After about one hundred and fifty years of fighting, the Britons had either been forced to Wales or had become slaves. The Saxons founded a lot of kingdoms: Kent, Essex, Wessex, Mercia, Northumbria. In 789 more than three hundred years after the Saxons had settled in Britain, the Vikings began to attack the British Isles. They came from Norway, Sweden and Denmark. The winters there were long and cold and soil was poor, so Britain was a rich prize for them. They made a big army. The Anglo-Saxon kingdoms couldn’t resist the Vikings, and soon only the kingdom of Wessex remained free of them – the King of Wessex was Alfred the Great.
King Alfred the Great was one of the first kings of England. He was a great and kind king. He did so much that was good for the people of England that people called him Alfred the Good. In the time of Alfred the Great not many men or women could read or write. Alfred could read and write well. He wanted his people to have schools where they could learn to read and write. While he was king, many people went to school for the first time their lives. Alfred was a brave man as well as a good one.

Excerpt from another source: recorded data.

OMIM Gene-Disease Associations
Organism: Homo sapiens
Source: Harmonizome
Disease- or phenotype-causing gene mutations for heritable human diseases or phenotypes curated from biomedical publications

dna topoisomerase i, camptothecin-resistant: TOP1
[skin/hair/eye pigmentation 7, blond/brown hair]: KITLG
congenital disorder of glycosylation, type iv: NGLY1
cone-rod dystrophy 9: ADAM9
megalencephalic leukoencephalopathy with subcortical cysts 2a: HEPACAM
leukemia/lymphoma, b-cell, 3: BCL3
{septic shock, susceptibility to}: TNF
spinal muscular atrophy, x-linked 2, infantile: UBA1
congenital disorder of glycosylation, type ig: ALG12
mental retardation, autosomal recessive 2: CRBN
{pregnancy loss, recurrent, susceptibility to, 1}: F5
congenital heart defects, nonsyndromic, 1, x-linked: ZIC3
microcephaly, amish type: SLC25A19
{meningioma, familial, susceptibility to}: SMARCE1, SUFU
sandhoff disease, infantile, juvenile, and adult forms: HEXB
[mean platelet volume qtl3]: MPVQTL3
{intracranial hemorrhage in brain cerebrovascular malformations, susceptibility to}: IL6
mitochondrial complex iv deficiency: COA8, COA5, COX10, COX20, PET100
  OMIM mapping confirmed by DO. [SN]. (Human Disease Ontology, DOID_3762)
46xy sex reversal 8: AKR1C2
{coronary heart disease, susceptibility to, 8}: CHDS8
multiple mitochondrial dysfunctions syndrome 2: BOLA3
[birth weight qtl4]: BWQTL4
mental retardation, autosomal dominant 21: CTCF
cardiomyopathy, dilated, 1k: CMD1K
cystathioninuria: CTH
  An elevated urinary concentration of cystathionine. (Human Phenotype Ontology, HP_0003153)
agammaglobulinemia and isolated hormone deficiency: BTK
tietz albinism-deafness syndrome: MITF
{diabetes mellitus, noninsulin-dependent 1}: CAPN10
microcephaly 2, primary, autosomal recessive, with or without cortical malformations: WDR62
aortic valve disease 2: SMAD6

While he was king, the Danes came in their boats to England and fought their way up the rivers. They wanted to live in England and make it their own country. Alfred and his people fought hard because they did not want to give up their country to the Danes. King Alfred and the Vikings made a treaty. They agreed that the Vikings would live in an area called the Danelaw, where they could follow their traditions and obey their law. So the Vikings settled in England and mixed with Anglo-Saxons. The process wasn’t very painful as these two nations were very much alike and had similar languages. But more and more Vikings were coming from the continent and by 1020 King Sweyn of Denmark become the first Danish King of England.